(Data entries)

§ §

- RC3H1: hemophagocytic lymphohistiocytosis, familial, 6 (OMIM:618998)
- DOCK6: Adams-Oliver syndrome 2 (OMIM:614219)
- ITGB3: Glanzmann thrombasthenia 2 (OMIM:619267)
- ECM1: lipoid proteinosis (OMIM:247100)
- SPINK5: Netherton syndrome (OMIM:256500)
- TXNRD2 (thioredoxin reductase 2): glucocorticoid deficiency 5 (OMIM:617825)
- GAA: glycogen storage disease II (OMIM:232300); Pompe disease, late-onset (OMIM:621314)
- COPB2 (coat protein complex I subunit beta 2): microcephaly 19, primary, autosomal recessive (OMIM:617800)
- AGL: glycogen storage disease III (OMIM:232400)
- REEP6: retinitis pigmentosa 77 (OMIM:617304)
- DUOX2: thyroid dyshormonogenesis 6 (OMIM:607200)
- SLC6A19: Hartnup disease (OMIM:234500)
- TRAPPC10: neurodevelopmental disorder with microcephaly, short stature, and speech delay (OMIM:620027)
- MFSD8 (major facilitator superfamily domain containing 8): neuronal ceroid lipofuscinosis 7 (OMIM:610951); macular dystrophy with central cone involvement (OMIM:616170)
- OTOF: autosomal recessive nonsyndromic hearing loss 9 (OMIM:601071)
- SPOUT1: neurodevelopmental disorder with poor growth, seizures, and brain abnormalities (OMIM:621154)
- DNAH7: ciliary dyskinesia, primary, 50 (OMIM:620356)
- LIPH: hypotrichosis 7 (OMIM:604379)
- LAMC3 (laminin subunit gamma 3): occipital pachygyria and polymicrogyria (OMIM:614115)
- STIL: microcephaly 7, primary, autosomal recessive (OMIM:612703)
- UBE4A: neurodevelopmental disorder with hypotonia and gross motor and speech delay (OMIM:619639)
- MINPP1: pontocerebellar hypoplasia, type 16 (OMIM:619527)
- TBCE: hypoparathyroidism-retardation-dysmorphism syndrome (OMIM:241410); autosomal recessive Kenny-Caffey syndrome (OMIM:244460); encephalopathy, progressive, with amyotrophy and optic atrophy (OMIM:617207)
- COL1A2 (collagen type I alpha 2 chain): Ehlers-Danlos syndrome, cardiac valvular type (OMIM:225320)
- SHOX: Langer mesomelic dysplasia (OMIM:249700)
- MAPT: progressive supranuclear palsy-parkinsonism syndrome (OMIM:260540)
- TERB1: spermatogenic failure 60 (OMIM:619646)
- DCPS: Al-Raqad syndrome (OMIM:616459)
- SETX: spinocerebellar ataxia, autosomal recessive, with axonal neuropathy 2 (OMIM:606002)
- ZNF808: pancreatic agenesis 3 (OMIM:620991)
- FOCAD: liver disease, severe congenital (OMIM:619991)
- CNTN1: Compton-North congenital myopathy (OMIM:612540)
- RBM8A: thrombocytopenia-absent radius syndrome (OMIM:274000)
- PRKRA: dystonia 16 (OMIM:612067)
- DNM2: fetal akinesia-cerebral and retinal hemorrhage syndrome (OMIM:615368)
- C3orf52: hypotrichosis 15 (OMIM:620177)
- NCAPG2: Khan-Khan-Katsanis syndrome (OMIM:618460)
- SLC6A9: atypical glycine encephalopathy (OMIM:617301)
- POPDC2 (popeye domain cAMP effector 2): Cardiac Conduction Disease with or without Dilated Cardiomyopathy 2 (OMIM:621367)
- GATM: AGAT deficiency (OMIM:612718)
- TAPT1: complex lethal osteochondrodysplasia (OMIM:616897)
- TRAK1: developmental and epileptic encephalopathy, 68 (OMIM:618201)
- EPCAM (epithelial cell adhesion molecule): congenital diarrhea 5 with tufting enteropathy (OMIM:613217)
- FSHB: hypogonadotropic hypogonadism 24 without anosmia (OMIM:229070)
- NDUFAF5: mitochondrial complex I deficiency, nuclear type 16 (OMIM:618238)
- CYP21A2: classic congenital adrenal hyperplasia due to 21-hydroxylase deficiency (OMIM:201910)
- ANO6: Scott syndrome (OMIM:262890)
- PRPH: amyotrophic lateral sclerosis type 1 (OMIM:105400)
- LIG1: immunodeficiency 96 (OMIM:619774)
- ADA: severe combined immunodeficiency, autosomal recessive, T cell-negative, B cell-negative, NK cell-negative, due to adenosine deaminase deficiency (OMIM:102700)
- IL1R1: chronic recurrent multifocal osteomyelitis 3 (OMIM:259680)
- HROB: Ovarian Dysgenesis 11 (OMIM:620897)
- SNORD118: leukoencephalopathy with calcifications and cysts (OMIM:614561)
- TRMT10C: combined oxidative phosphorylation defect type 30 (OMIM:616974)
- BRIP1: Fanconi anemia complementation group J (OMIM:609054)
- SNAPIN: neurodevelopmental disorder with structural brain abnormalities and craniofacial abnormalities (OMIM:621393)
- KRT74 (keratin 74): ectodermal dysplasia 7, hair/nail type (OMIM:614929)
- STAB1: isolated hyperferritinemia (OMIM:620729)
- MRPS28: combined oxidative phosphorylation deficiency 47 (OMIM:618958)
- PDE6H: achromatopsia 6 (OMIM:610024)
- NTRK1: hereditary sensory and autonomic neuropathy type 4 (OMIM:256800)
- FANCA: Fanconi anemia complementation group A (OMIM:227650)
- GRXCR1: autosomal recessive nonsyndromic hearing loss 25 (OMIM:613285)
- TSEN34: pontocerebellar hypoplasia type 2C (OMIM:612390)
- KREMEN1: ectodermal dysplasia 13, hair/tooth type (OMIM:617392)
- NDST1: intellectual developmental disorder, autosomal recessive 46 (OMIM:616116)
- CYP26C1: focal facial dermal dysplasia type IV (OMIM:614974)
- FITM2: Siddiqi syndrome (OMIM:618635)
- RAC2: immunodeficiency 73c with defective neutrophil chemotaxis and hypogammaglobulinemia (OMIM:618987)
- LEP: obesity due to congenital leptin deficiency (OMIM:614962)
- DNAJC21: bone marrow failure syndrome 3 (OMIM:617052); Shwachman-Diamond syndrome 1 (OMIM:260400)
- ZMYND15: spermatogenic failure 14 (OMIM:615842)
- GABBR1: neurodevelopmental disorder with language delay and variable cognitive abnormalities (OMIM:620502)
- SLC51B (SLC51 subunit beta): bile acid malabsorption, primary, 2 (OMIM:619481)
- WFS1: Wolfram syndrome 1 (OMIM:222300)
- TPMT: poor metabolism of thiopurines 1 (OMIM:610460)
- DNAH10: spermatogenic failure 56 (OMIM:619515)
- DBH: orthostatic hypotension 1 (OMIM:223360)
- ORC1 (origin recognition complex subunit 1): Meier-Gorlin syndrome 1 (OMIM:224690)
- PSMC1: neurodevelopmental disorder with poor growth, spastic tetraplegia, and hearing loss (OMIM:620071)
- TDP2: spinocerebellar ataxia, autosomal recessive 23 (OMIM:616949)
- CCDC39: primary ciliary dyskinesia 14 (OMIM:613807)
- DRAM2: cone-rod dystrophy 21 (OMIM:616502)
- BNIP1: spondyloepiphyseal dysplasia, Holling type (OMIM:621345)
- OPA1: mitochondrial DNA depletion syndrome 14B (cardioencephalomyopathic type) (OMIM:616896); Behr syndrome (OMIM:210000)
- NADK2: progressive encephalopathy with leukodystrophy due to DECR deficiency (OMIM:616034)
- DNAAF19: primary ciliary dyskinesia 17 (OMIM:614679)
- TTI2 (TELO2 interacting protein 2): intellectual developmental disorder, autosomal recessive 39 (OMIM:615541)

§ §

__Task objective__: Exactly the lines above from the one with "- TERB1: spermatogenic" to the one with "- NCAPG2: Khan-Khan-Katsanis", both included, are to be quoted; leave the rest out.

__Answer box__:
- TERB1: spermatogenic failure 60 (OMIM:619646)
- DCPS: Al-Raqad syndrome (OMIM:616459)
- SETX: spinocerebellar ataxia, autosomal recessive, with axonal neuropathy 2 (OMIM:606002)
- ZNF808: pancreatic agenesis 3 (OMIM:620991)
- FOCAD: liver disease, severe congenital (OMIM:619991)
- CNTN1: Compton-North congenital myopathy (OMIM:612540)
- RBM8A: thrombocytopenia-absent radius syndrome (OMIM:274000)
- PRKRA: dystonia 16 (OMIM:612067)
- DNM2: fetal akinesia-cerebral and retinal hemorrhage syndrome (OMIM:615368)
- C3orf52: hypotrichosis 15 (OMIM:620177)
- NCAPG2: Khan-Khan-Katsanis syndrome (OMIM:618460)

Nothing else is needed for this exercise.